Content starts

Intra-Golgi Traffic R-HSA-6811438
Homo sapiens, Enrichr library Reactome 2022

Set type: genes taking part in a curated pathway
Resource: https://reactome.org/download-data

Genes (42):
- ALPP (alkaline phosphatase, placental)
- BET1L (Bet1 golgi vesicular membrane trafficking protein like)
- COG1 (component of oligomeric golgi complex 1)
- COG2 (component of oligomeric golgi complex 2)
- COG3 (component of oligomeric golgi complex 3)
- COG4 (component of oligomeric golgi complex 4)
- COG5 (component of oligomeric golgi complex 5)
- COG6 (component of oligomeric golgi complex 6)
- COG7 (component of oligomeric golgi complex 7)
- COG8 (component of oligomeric golgi complex 8)
- CUX1 (cut like homeobox 1)
- CYTH1 (cytohesin 1)
- CYTH2 (cytohesin 2)
- CYTH3 (cytohesin 3)
- CYTH4 (cytohesin 4)
- GOLGA8B (golgin A8 family member B)
- GOLIM4 (golgi integral membrane protein 4)
- GOSR1 (golgi SNAP receptor complex member 1)
- GOSR2 (golgi SNAP receptor complex member 2)
- MAN1A1 (mannosidase alpha class 1A member 1)
- MAN1A2 (mannosidase alpha class 1A member 2)
- MAN1C1 (mannosidase alpha class 1C member 1)
- MAN2A1 (mannosidase alpha class 2A member 1)
- MAN2A2 (mannosidase alpha class 2A member 2)
- NAPG (NSF attachment protein gamma)
- NAPSA (napsin A aspartic peptidase)
- NSF (N-ethylmaleimide sensitive factor, vesicle fusing ATPase)
- RAB30 (RAB30, member RAS oncogene family)
- RAB33B (RAB33B, member RAS oncogene family)
- RAB36 (RAB36, member RAS oncogene family)
- RAB39A (RAB39A, member RAS oncogene family)
- RAB41 (RAB41, member RAS oncogene family)
- RGPD1 (RANBP2 like and GRIP domain containing 1)
- RIC1 (RIC1 partner of RAB6A GEF complex)
- SNAP29 (synaptosome associated protein 29)
- STX16 (syntaxin 16)
- STX5 (syntaxin 5)
- STX6 (syntaxin 6)
- TRIP11 (thyroid hormone receptor interactor 11)
- VPS45 (vacuolar protein sorting 45 homolog)
- VTI1A (vesicle transport through interaction with t-SNAREs 1A)
- YKT6 (YKT6 vesicular SNARE protein)
# oligosaccharyl transferase activity

Organism: Nakaseomyces glabratus CBS 138
Source: Gene Ontology annotations
Aspect: molecular function
Evidence codes: IEA electronic annotation

Catalysis of the transfer of a oligosaccharyl group to an acceptor molecule, typically another carbohydrate or a lipid.

Genes annotated directly (1):
- CAGL0A00209g: enables, IEA

Identifier: GO:0004576
Synonyms: oligosaccharide transferase activity
Parent terms: is a hexosyltransferase activity
Child terms with annotated genes: dolichyl-diphosphooligosaccharide-protein glycotransferase activity (1)
microRNA set: positive regulation of sprouting angiogenesis (GO:1903672)
Species: Homo sapiens
Database: miEAA, GO Annotations mature

microRNAs (7):
- hsa-miR-1-3p
- hsa-miR-125a-5p
- hsa-miR-30b-5p
- hsa-miR-1224-5p
- hsa-miR-126-3p
- hsa-miR-92a-3p
- hsa-miR-31-5p
Signature: Muscle_Stepto09_102genes
Species: Homo sapiens
Database: GeneSigDB
Description: TABLE 4. The 102 differentially expressed gene down-regulated in trained compared with the control skeletal muscle
Tissue: Muscle
Study organism: Human
Platform: Custom cDNA Array
Source paper: PMID 19204596, Table41

Genes (99):
ABCF2, ACHE, ACRV1, ACY1, ARHGAP29, BMP2, BMP6, CACNA1H, CBFA2T2, CBX5, CCL4L2, CEACAM5, CHKA, CNGB1, CSNK2A2, CTSG, CYP27A1, DHFR, DLK1, DSP, EEF2KMT, EMG1, FKBP11, GATA4, GTF2E2,
GTF3C2, GTPBP2, H2AC17, H4C15, HEMGN, HOXB7, IL2RB, IL4R, ITSN2, KCNN3, KIF2A, KPNA1, KRT20, KRT31, LCAT, LCP1, LHB, LRPAP1, MATN3, MBOAT7, MUTYH, MYC, MYO10, NPC1, NR4A1,
NUDT1, NUPR1, OARD1, PAPPA, PCNA, PDPK1, PDPN, PITPNA, PKN3, PLCB2, PLP2, PLXNA3, POLE2, PPIF, PPIH, PRKCA, PRR29, PSMA5, PTMS, RABAC1, RAD51AP1, RDH5, RFC4, RGS4, RHOT1,
RMDN1, RNH1, RPL31, RPL35A, RPL7A, RPS14, RPS7, SCAMP2, SEC61G, SLC9A1, SLPI, SMARCC1, SNRPG, STAC, STRA13, TAF1, TBCC, TCOF1, TKT, UBA7, UBE2L3, VPS45, YES1, ZNF845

Content ends

_TO DO_. The stretch of entries above that starts with the line containing "- CYTH3 (cytohesin 3)" and goes on through the line containing "Database: GeneSigDB" is to be transcribed exactly, and no other line is to be transcribed.

_RESPONSE BOX_.
- CYTH3 (cytohesin 3)
- CYTH4 (cytohesin 4)
- GOLGA8B (golgin A8 family member B)
- GOLIM4 (golgi integral membrane protein 4)
- GOSR1 (golgi SNAP receptor complex member 1)
- GOSR2 (golgi SNAP receptor complex member 2)
- MAN1A1 (mannosidase alpha class 1A member 1)
- MAN1A2 (mannosidase alpha class 1A member 2)
- MAN1C1 (mannosidase alpha class 1C member 1)
- MAN2A1 (mannosidase alpha class 2A member 1)
- MAN2A2 (mannosidase alpha class 2A member 2)
- NAPG (NSF attachment protein gamma)
- NAPSA (napsin A aspartic peptidase)
- NSF (N-ethylmaleimide sensitive factor, vesicle fusing ATPase)
- RAB30 (RAB30, member RAS oncogene family)
- RAB33B (RAB33B, member RAS oncogene family)
- RAB36 (RAB36, member RAS oncogene family)
- RAB39A (RAB39A, member RAS oncogene family)
- RAB41 (RAB41, member RAS oncogene family)
- RGPD1 (RANBP2 like and GRIP domain containing 1)
- RIC1 (RIC1 partner of RAB6A GEF complex)
- SNAP29 (synaptosome associated protein 29)
- STX16 (syntaxin 16)
- STX5 (syntaxin 5)
- STX6 (syntaxin 6)
- TRIP11 (thyroid hormone receptor interactor 11)
- VPS45 (vacuolar protein sorting 45 homolog)
- VTI1A (vesicle transport through interaction with t-SNAREs 1A)
- YKT6 (YKT6 vesicular SNARE protein)
# oligosaccharyl transferase activity

Organism: Nakaseomyces glabratus CBS 138
Source: Gene Ontology annotations
Aspect: molecular function
Evidence codes: IEA electronic annotation

Catalysis of the transfer of a oligosaccharyl group to an acceptor molecule, typically another carbohydrate or a lipid.

Genes annotated directly (1):
- CAGL0A00209g: enables, IEA

Identifier: GO:0004576
Synonyms: oligosaccharide transferase activity
Parent terms: is a hexosyltransferase activity
Child terms with annotated genes: dolichyl-diphosphooligosaccharide-protein glycotransferase activity (1)
microRNA set: positive regulation of sprouting angiogenesis (GO:1903672)
Species: Homo sapiens
Database: miEAA, GO Annotations mature

microRNAs (7):
- hsa-miR-1-3p
- hsa-miR-125a-5p
- hsa-miR-30b-5p
- hsa-miR-1224-5p
- hsa-miR-126-3p
- hsa-miR-92a-3p
- hsa-miR-31-5p
Signature: Muscle_Stepto09_102genes
Species: Homo sapiens
Database: GeneSigDB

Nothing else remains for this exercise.